I had a serious lack of judgement and taste yesterday when I purchased a copy of the Sun newspaper. Yes, the rag I’ve lambasted for the past couple of weeks, somehow found it’s way into my shopping bag. All well and good, I suppose, but when I got home, I found half of it was missing. Pages 25-48, appear to have been lifted by somebody else prior to my purchase which makes me beg the question, why?

Insert expression of shocked and stunned – here.

Okay, I’m not too worried as the Sun is hardly at the heart of journalistic excellence and without those missing pages to read, I’ll simply have to get on and write some more of my novel. It does slightly bother me that I paid 50p for half a paper though. I mean, how can I sleep tonight without knowing who Katie Price is shagging or if some reality TV nobody is facing a big fat gypsy tax bill?
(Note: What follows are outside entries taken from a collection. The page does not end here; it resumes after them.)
# Sphingolipid metabolism - Granulicella mallensis
KEGG pathway gma00600
Organism: Granulicella mallensis (Prokaryotes > Bacteria > Acidobacteriota > Granulicella)
Class: Metabolism > Lipid metabolism

## Reactions
Digalactosylceramide => Galactosylceramide. Digalactosylceramide + H2O <=> Galactosylceramide + D-Galactose (R04019, EC 3.2.1.22). Catalysed by alpha-galactosidase: AciX8_0850, AciX8_0890, AciX8_0954, AciX8_2438, AciX8_2696, AciX8_2697, AciX8_3428, AciX8_3580, AciX8_4018, AciX8_4774.
Glucosylceramide => N-Acylsphingosine. Glucosylceramide + H2O <=> D-Glucose + N-Acylsphingosine (R01498, EC 3.2.1.45). Catalysed by glucosylceramidase: AciX8_4163; non-lysosomal glucosylceramidase: AciX8_2245.
Lactosylceramide => Glucosylceramide. Lactosylceramide + H2O <=> Glucosylceramide + D-Galactose (R03355, EC 3.2.1.23). Catalysed by beta-galactosidase: AciX8_1122, AciX8_2297, AciX8_2298, AciX8_3430, AciX8_3505, AciX8_3508, AciX8_3725, AciX8_3813, AciX8_3828.
Gangliotriaosylceramide-II3 sulfate => Lactosylceramide sulfate. Gangliotriaosylceramide-II3 sulfate + H2O <=> Lactosylceramide sulfate + N-Acetyl-D-galactosamine (R12963, EC 3.2.1.52). Catalysed by hexosaminidase: AciX8_1740, AciX8_2247, AciX8_2525, AciX8_4081, AciX8_4118.
Globoside => alpha-D-Galactosyl-(1->4)-beta-D-galactosyl-(1->4)-beta-D-glucosyl-(1<->1)-ceramide. alpha-D-Galactosyl-(1->4)-beta-D-galactosyl-(1->4)-beta-D-glucosyl-(1<->1)-ceramide + N-Acetyl-D-galactosamine <=> Globoside + H2O (R04184, EC 3.2.1.52). Catalysed by hexosaminidase: AciX8_1740, AciX8_2247, AciX8_2525, AciX8_4081, AciX8_4118.
alpha-D-Galactosyl-(1->4)-beta-D-galactosyl-(1->4)-beta-D-glucosyl-(1<->1)-ceramide => Lactosylceramide. alpha-D-Galactosyl-(1->4)-beta-D-galactosyl-(1->4)-beta-D-glucosyl-(1<->1)-ceramide + H2O <=> D-Galactose + Lactosylceramide (R03618, EC 3.2.1.22). Catalysed by alpha-galactosidase: AciX8_0850, AciX8_0890, AciX8_0954, AciX8_2438, AciX8_2696, AciX8_2697, AciX8_3428, AciX8_3580, AciX8_4018, AciX8_4774.
N-Acetyl-D-galactosaminyl-(N-acetylneuraminyl)-D-galactosyl-D-glucosylceramide => GM3. N-Acetyl-D-galactosaminyl-(N-acetylneuraminyl)-D-galactosyl-D-glucosylceramide + H2O <=> GM3 + N-Acetyl-D-galactosamine (R04586, EC 3.2.1.52). Catalysed by hexosaminidase: AciX8_1740, AciX8_2247, AciX8_2525, AciX8_4081, AciX8_4118.
GA2 => Lactosylceramide. GA2 + H2O <=> Lactosylceramide + N-Acetyl-D-galactosamine (R03492, EC 3.2.1.52). Catalysed by hexosaminidase: AciX8_1740, AciX8_2247, AciX8_2525, AciX8_4081, AciX8_4118.
D-Glucosylsphingosine => Sphingosine. D-Glucosylsphingosine + H2O <=> D-Glucose + Sphingosine (R13178, EC 3.2.1.45). Catalysed by glucosylceramidase: AciX8_4163; non-lysosomal glucosylceramidase: AciX8_2245.

## Compounds on the map
L-Serine; Palmitoyl-CoA; N-Acylsphingosine; Sphingosine; Ethanolamine phosphate; Sphingomyelin; Sphinganine; Sphinganine 1-phosphate; Glucosylceramide; Lactosylceramide; Psychosine; Galactosylceramide; 3-Dehydrosphinganine; Ceramide 1-phosphate; D-Glucosylsphingosine; Globoside; Lactosylceramide sulfate; Sphingosyl-phosphocholine; GM3; alpha-D-Galactosyl-(1->4)-beta-D-galactosyl-(1->4)-beta-D-glucosyl-(1<->1)-ceramide; N-Acetyl-D-galactosaminyl-(N-acetylneuraminyl)-D-galactosyl-D-glucosylceramide; D-Galactosyl-N-acetyl-D-galactosaminyl-(N-acetylneuraminyl)-D-galactosyl-D-glucosylceramide; Ceramide 2-aminoethylphosphonate; Ceramide phosphoethanolamine; Sphingosine 1-phosphate; Sulfatide; Digalactosylceramide; Digalactosylceramide sulfate; GM4; GA2; GA1; Dihydroceramide; Phytosphingosine; Phytoceramide; Gangliotriaosylceramide-II3 sulfate; Oxidized ceramide

## Related pathways
Glycine, serine and threonine metabolism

Oh my, I’d best shut up. Otherwise I’ll have the sarcasm police after me.

Cheers.

Nick

Am I mellowing?

In the months between my last Roast on Myspace and setting up the site here, I posted the odd comment on Facebook. This was mainly for lack of anywhere else to spout off. One of my many observations during this time, was the poor service I got from Gothic Girl at a local chip shop. You see, I have found a really nice fish and chip shop but it seems, good chips come with a price. Every time I go in, I have to wait fifteen minutes as they haven’t got anything cooked. Now listen. It’s called fish – and chips, it’s what they sell but never have any ready to serve.

I digress; you get the gist. Service is poor and last week was no exception. Unfortunately, for this blog, I can’t bring myself to have a go at Gothic Girl today as she was so bloody pleasant to me. I’m going soft, I can’t do it to the poor Corpse Bride.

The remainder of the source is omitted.